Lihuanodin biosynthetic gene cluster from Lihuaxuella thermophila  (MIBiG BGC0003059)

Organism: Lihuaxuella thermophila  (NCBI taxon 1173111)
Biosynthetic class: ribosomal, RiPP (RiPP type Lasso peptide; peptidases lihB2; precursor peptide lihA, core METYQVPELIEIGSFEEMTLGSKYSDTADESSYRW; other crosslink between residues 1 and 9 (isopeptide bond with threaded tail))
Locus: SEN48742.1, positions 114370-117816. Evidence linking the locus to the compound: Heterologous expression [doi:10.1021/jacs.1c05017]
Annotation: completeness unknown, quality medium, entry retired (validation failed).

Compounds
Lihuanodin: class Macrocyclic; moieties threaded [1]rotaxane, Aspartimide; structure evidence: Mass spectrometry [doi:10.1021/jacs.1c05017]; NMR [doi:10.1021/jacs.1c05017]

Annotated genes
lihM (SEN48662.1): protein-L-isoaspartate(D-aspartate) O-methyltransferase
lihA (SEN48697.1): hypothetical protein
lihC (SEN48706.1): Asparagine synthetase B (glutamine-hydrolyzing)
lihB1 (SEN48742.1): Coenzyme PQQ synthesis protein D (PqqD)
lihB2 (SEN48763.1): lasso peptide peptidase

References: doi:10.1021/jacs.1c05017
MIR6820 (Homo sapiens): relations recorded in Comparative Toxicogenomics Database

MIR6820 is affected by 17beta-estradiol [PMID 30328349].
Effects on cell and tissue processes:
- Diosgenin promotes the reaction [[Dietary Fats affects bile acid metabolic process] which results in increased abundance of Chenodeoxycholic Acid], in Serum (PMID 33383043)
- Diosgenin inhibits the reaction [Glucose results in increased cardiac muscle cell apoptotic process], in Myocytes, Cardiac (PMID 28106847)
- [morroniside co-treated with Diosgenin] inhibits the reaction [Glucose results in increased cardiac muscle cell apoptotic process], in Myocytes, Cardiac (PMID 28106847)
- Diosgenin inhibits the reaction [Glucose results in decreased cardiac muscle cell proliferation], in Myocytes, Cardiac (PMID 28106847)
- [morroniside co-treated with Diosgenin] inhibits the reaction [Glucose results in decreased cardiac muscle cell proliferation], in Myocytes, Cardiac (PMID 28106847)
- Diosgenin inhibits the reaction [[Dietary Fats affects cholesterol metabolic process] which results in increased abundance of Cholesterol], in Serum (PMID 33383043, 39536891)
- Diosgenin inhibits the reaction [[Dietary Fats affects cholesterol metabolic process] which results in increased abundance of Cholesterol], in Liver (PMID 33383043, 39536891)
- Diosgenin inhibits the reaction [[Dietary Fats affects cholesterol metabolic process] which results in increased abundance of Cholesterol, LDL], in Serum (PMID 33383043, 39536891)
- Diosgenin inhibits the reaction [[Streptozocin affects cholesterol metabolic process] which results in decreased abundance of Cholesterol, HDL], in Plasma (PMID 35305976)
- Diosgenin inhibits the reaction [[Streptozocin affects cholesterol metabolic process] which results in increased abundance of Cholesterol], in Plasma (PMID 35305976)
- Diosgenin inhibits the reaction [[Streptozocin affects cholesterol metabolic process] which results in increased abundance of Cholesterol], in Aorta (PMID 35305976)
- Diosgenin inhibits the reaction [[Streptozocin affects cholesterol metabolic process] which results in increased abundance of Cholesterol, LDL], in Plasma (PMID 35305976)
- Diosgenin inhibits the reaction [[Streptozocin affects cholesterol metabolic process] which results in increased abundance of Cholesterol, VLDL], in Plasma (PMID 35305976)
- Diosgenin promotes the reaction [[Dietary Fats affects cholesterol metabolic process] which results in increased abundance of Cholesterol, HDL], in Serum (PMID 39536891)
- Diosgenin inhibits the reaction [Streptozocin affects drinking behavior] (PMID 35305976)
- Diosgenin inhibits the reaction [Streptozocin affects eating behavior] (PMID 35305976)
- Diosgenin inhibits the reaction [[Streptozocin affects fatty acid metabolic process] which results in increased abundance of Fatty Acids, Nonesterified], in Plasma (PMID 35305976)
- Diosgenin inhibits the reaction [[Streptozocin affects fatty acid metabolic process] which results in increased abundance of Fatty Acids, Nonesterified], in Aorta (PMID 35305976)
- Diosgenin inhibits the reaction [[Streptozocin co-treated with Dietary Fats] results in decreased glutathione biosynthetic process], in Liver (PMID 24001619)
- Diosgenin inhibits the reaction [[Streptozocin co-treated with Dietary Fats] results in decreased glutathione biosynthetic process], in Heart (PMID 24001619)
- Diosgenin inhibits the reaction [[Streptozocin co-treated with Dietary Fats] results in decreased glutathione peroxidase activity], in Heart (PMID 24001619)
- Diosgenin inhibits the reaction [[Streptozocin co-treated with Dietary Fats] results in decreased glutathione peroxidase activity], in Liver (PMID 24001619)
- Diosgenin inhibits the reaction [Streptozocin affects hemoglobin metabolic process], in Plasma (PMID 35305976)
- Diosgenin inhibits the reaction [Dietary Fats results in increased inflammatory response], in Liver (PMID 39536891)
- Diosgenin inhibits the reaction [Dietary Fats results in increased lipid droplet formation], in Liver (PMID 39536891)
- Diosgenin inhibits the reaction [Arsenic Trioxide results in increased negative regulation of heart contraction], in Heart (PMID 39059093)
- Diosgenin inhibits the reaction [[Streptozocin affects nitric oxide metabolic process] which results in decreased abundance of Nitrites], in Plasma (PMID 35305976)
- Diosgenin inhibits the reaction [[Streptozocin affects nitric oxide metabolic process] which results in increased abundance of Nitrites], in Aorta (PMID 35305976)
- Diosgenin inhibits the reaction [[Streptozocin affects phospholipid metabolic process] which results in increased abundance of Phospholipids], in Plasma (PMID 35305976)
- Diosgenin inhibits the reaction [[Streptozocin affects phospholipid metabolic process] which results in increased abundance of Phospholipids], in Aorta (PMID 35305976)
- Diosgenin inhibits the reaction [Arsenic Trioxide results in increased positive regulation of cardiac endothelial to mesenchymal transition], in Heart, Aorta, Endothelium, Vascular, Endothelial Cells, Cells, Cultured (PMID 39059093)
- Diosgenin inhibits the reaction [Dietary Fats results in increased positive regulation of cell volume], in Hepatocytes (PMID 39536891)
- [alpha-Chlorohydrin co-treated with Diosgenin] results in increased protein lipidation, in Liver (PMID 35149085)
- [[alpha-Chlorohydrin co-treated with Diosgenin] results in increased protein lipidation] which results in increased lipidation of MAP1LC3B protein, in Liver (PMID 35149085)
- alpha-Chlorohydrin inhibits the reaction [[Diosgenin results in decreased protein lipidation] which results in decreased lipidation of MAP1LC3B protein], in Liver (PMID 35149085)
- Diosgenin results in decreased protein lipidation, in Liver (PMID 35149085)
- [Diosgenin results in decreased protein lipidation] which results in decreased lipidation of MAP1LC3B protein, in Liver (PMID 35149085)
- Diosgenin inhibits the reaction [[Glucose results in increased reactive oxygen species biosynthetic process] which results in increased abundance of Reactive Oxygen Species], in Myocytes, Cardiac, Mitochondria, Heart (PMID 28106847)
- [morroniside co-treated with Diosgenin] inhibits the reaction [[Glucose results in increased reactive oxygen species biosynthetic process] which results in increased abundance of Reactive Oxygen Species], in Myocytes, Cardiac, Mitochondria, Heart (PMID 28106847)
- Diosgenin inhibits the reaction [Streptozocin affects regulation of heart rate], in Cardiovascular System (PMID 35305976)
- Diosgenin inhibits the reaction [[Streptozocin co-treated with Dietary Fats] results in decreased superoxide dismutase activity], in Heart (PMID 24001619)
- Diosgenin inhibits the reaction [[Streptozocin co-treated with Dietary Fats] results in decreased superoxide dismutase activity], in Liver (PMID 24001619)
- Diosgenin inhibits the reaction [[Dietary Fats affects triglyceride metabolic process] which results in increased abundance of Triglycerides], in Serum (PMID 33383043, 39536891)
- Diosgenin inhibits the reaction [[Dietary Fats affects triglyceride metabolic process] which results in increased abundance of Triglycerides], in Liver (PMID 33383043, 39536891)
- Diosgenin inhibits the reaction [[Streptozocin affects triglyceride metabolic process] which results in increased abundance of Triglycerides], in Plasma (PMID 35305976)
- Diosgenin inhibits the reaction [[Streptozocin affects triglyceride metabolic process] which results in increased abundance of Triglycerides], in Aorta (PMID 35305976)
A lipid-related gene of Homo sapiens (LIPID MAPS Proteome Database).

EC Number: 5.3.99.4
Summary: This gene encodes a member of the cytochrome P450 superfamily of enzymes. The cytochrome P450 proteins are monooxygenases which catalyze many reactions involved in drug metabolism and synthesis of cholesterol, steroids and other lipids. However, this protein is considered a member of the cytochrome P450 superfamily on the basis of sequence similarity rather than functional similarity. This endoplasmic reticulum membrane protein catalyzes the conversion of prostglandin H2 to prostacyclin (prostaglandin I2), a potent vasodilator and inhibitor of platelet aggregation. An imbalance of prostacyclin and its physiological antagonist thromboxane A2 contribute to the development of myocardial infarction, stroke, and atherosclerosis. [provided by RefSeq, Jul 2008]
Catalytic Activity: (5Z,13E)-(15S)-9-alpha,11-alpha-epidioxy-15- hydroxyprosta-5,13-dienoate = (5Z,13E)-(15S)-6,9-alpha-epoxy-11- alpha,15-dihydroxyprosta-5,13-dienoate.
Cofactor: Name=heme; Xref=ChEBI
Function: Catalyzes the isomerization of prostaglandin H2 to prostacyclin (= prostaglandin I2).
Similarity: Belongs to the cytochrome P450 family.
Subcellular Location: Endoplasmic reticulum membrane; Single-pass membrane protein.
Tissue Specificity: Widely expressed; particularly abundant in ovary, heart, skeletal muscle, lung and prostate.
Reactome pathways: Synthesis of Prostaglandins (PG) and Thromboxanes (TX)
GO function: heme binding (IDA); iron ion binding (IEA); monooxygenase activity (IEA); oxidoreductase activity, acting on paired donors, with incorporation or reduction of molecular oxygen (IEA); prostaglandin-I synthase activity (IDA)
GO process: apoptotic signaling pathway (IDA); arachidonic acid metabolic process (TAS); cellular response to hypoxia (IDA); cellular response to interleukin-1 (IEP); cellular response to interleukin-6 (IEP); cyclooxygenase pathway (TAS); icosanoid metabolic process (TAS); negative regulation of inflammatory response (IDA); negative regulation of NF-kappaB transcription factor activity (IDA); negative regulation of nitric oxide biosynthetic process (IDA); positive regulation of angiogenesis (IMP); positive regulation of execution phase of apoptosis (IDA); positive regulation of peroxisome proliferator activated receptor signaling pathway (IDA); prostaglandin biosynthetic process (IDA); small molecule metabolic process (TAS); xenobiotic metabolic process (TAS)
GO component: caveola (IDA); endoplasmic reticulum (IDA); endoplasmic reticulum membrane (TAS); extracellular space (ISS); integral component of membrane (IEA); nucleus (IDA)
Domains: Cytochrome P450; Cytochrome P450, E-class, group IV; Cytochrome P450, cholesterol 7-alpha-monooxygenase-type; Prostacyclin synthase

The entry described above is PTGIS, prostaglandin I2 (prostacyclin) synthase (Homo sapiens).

- Exercise goal:
Filter the lines above so that only those with the string "peptide" remain, then copy them.

- Exercise result:
Biosynthetic class: ribosomal, RiPP (RiPP type Lasso peptide; peptidases lihB2; precursor peptide lihA, core METYQVPELIEIGSFEEMTLGSKYSDTADESSYRW; other crosslink between residues 1 and 9 (isopeptide bond with threaded tail))
lihB2 (SEN48763.1): lasso peptide peptidase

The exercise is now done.